Under India's Forest Conservation Act, if forest land is cleared to make way for a mining project, business development or new infrastructure, the company or project developer must carry out "compensatory afforestation". 

But due to a controversial rule change in 2022, they can now simply buy up existing, privately owned plantations in a practice known as Accredited Compensatory Afforestation (ACA).

Now, under the terms of the GCP released on Feb. 24, companies will simply be able to buy green credits from privately grown plantations to meet their compensatory afforestation compliance goals.

As a result of that mechanism, forest resource experts said companies that engage in deforestation could potentially generate credits from their own compensatory afforestation - granting them two potential financial benefits.

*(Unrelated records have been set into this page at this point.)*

Pyrimidine metabolism (De novo) in Acinetobacter baumannii strain 470.3106
Subsystem of iCN718 strain model 470.3106, a genome-scale metabolic model of Acinetobacter baumannii strain 470.3106. It holds 8 reactions and 7 genes.

1. Aspartate carbamoyltransferase (ASPCT), EC 2.1.3.2
   L-Aspartate + Carbamoyl phosphate ⇌ N-Carbamoyl-L-aspartate + H+ + Phosphate  (cytosol)
   Genes: ABAYE2578

2. DHR_1
   N-Carbamoyl-L-aspartate ⇌ (S)-Dihydroorotate + H2O + H+  (cytosol)
   Genes: ABAYE0128

3. Dihydoorotic acid dehydrogenase (quinone8) (DHORD2)
   (S)-Dihydroorotate + Ubiquinone-8 → Orotate C5H3N2O4 + Ubiquinol-8  (cytosol)
   Genes: ABAYE1278

4. Orotate phosphoribosyltransferase (ORPT), EC 2.4.2.10
   Orotidine 5'-phosphate + Diphosphate ⇌ Orotate C5H3N2O4 + 5-Phospho-alpha-D-ribose 1-diphosphate  (cytosol)
   Genes: ABAYE0144

5. Dihydroorotic acid (menaquinone-8) (DHORD5)
   (S)-Dihydroorotate + Menaquinone 8 → Menaquinol 8 + Orotate C5H3N2O4  (cytosol)
   Genes: ABAYE1278

6. Orotidine-5'-phosphate decarboxylase (OMPDC), EC 4.1.1.23
   H+ + Orotidine 5'-phosphate → CO2 + UMP C9H11N2O9P  (cytosol)
   Genes: ABAYE2058

7. Nucleoside-diphosphate kinase (ATP:UDP) (NDPK2), EC 2.7.4.6
   ATP C10H12N5O13P3 + UDP C9H11N2O12P2 ⇌ ADP C10H12N5O10P2 + UTP C9H11N2O15P3  (cytosol)
   Genes: ABAYE3267

8. CTP synthase  NH3 (CTPS1), EC 6.3.4.2
   ATP C10H12N5O13P3 + Ammonium + UTP C9H11N2O15P3 → ADP C10H12N5O10P2 + CTP C9H12N3O14P3 + 2 H+ + Phosphate  (cytosol)
   Genes: pyrG

Genes: ABAYE2578, ABAYE1278, ABAYE0144, ABAYE2058, ABAYE3267, pyrG, ABAYE0128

They said that if an entity that wanted to clear natural forests - for instance, a mining firm - raised its own plantations by establishing a separate company, it could sell green credits to others or use them to meet its own compliance needs, considerably reducing its costs and efforts.

Government documents seen by Context show the steering committee spearheading the GCP ignored advice by another committee to exclude ACA plantations from the programme to reduce the risk of companies profiting from compensatory tree-planting.

The current framework opens a door for companies engaging in deforestation to attain a double benefit, said Shomona Khanna, a Delhi-based lawyer who focuses on the land and forest rights of India's Indigenous peoples and Dalits.

"What are the mechanisms in place to check such activities?" she added.

Poor forest replacement

Besides the questions over the GCP, critics have long said tree planting is a poor replacement for the loss of mature forests, even if it does eventually help cut CO2 emissions.

"These (plantations) will be known for their carbon potential and exchange value rather than biodiversity, livelihood rights or cultural association," said Kanchi Kohli, a law and policy researcher based out of India.

She said that if compensatory afforestation were integrated with the GCP it could "legitimately encourage" businesses involved in clearing natural forest to also gain credits from offset plantations.

There is also concern that the programme overlooks other flaws in the India's compensatory afforestation law, such as the widespread failure of many tree plantations or fraudulent reporting of non-existent plantations, said Forrest Fleischman, an assistant professor at the University of Minnesota who specialises in forest resources.

Fleischman said that it is "unlikely" that the values being lost in felling of a natural forest are being replaced through the compensatory plantation process.

"My view is that likely all compensatory afforestation in India is greenwashing," said Fleischman, who co-authored a 2021 study that studied tree planting on government lands in parts of the Himalayan state of Himachal Pradesh.

"We found that the average effect of the plantations we studied on the percent of tree cover was zero," he said.

"In other words ... plantations did not lead to a long-term improvement in tree cover, essentially implying that a lot of plantations failed."